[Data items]
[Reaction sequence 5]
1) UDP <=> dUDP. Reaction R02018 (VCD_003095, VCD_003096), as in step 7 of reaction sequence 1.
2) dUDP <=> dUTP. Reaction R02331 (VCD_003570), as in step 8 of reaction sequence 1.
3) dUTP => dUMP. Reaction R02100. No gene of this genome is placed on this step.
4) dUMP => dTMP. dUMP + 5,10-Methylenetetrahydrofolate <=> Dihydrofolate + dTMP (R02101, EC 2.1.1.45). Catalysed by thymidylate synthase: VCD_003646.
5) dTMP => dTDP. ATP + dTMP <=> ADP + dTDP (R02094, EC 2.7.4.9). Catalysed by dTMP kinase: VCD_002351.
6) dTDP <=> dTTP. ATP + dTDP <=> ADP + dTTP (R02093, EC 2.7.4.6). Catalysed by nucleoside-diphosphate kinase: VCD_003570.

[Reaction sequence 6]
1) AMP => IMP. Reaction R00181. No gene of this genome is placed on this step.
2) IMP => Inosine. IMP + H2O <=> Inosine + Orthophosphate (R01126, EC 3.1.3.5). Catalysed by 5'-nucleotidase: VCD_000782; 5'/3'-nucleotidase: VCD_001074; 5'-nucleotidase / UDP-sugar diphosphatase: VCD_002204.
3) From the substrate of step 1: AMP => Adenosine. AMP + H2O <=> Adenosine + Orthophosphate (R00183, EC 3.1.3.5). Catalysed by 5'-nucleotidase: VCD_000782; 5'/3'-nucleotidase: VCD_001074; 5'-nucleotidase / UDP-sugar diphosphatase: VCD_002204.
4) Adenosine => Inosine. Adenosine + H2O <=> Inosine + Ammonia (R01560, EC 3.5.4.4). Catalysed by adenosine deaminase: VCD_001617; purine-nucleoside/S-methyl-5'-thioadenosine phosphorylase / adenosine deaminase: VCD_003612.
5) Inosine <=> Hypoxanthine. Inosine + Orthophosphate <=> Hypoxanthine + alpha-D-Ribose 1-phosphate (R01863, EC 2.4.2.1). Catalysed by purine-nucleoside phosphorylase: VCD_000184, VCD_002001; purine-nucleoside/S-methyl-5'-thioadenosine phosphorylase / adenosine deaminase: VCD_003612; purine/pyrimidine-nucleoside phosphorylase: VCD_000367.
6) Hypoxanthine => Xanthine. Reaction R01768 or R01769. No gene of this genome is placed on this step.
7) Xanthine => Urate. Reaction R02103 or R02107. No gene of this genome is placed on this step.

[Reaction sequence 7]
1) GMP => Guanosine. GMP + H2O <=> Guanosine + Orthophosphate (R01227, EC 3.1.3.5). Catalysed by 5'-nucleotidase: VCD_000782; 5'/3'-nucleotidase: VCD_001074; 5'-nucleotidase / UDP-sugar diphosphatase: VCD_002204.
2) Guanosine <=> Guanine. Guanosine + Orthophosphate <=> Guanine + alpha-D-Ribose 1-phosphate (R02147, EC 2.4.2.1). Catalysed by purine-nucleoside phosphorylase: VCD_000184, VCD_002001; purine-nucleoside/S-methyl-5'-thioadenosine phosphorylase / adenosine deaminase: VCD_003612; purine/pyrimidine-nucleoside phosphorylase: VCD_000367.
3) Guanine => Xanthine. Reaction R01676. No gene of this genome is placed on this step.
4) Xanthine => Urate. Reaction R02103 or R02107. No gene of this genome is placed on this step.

--

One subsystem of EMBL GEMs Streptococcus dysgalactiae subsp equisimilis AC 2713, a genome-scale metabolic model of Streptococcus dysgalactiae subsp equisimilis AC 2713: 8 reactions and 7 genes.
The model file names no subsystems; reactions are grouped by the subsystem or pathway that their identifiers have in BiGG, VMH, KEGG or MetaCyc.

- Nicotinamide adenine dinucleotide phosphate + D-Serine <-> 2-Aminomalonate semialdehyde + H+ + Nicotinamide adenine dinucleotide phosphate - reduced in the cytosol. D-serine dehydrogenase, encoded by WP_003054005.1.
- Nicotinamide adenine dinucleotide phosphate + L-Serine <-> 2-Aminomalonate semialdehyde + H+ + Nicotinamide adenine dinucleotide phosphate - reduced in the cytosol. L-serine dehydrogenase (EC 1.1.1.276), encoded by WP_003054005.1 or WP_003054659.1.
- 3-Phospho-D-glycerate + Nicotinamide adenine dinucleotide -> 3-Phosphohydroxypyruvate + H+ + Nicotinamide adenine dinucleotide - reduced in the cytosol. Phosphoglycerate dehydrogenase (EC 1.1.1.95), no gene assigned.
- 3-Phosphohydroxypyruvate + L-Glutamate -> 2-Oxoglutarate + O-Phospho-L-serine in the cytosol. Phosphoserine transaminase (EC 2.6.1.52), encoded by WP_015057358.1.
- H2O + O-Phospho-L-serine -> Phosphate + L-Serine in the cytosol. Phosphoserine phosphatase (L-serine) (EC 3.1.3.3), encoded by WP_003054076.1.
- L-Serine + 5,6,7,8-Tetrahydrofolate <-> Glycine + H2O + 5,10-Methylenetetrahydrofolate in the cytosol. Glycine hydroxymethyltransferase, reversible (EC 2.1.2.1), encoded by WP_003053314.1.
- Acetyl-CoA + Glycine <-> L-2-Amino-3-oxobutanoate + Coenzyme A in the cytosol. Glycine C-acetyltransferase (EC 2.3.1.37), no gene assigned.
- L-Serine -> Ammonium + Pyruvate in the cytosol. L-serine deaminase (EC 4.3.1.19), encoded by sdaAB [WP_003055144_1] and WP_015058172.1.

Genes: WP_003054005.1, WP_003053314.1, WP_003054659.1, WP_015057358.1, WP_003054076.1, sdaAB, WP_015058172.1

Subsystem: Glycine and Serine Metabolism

* * *

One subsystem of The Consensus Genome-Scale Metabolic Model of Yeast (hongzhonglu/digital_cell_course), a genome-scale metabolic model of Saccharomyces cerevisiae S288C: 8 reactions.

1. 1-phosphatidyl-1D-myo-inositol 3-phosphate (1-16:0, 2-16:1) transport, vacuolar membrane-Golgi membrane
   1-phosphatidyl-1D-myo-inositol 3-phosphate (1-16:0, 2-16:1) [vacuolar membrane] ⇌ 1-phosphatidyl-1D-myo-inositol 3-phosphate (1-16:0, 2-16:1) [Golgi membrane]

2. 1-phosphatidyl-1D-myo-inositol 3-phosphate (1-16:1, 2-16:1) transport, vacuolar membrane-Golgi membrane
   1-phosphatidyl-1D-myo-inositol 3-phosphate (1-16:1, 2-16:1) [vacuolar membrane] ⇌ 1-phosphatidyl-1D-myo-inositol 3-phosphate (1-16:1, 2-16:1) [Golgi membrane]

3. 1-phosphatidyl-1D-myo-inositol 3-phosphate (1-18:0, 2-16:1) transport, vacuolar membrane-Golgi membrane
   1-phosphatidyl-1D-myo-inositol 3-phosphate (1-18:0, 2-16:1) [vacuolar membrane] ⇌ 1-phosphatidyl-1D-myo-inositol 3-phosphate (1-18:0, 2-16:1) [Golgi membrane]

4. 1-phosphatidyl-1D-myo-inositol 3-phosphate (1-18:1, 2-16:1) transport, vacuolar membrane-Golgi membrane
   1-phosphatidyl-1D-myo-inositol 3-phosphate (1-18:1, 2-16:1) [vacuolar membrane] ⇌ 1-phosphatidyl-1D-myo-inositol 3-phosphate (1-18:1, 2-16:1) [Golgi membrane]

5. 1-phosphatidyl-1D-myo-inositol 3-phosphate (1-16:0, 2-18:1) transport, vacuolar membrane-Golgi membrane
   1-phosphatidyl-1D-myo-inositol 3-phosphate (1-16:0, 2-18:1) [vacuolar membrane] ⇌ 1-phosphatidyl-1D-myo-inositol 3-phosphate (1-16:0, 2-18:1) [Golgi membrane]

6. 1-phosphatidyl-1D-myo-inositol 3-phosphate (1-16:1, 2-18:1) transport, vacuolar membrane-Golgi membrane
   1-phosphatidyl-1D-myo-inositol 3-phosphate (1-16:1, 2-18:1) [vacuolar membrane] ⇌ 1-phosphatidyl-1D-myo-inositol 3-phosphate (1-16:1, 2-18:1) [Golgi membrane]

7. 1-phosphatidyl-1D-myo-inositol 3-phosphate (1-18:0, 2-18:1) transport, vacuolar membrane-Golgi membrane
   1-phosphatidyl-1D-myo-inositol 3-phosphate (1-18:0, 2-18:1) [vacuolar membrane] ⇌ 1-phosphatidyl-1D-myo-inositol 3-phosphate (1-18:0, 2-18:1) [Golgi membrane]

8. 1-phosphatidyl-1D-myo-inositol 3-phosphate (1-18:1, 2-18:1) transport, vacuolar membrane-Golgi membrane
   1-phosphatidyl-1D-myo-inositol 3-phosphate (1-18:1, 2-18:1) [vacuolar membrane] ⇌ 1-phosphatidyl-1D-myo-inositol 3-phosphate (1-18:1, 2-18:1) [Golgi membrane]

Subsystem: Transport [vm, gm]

THE PROBLEM: What are the lines above, starting at the one with "4. 1-phosphatidyl-1D-myo-inositol 3-phosphate" and ending at the one with "7. 1-phosphatidyl-1D-myo-inositol 3-phosphate"? Give them again exactly, and only them.

EXERCISE SOLUTION:
4. 1-phosphatidyl-1D-myo-inositol 3-phosphate (1-18:1, 2-16:1) transport, vacuolar membrane-Golgi membrane
   1-phosphatidyl-1D-myo-inositol 3-phosphate (1-18:1, 2-16:1) [vacuolar membrane] ⇌ 1-phosphatidyl-1D-myo-inositol 3-phosphate (1-18:1, 2-16:1) [Golgi membrane]

5. 1-phosphatidyl-1D-myo-inositol 3-phosphate (1-16:0, 2-18:1) transport, vacuolar membrane-Golgi membrane
   1-phosphatidyl-1D-myo-inositol 3-phosphate (1-16:0, 2-18:1) [vacuolar membrane] ⇌ 1-phosphatidyl-1D-myo-inositol 3-phosphate (1-16:0, 2-18:1) [Golgi membrane]

6. 1-phosphatidyl-1D-myo-inositol 3-phosphate (1-16:1, 2-18:1) transport, vacuolar membrane-Golgi membrane
   1-phosphatidyl-1D-myo-inositol 3-phosphate (1-16:1, 2-18:1) [vacuolar membrane] ⇌ 1-phosphatidyl-1D-myo-inositol 3-phosphate (1-16:1, 2-18:1) [Golgi membrane]

7. 1-phosphatidyl-1D-myo-inositol 3-phosphate (1-18:0, 2-18:1) transport, vacuolar membrane-Golgi membrane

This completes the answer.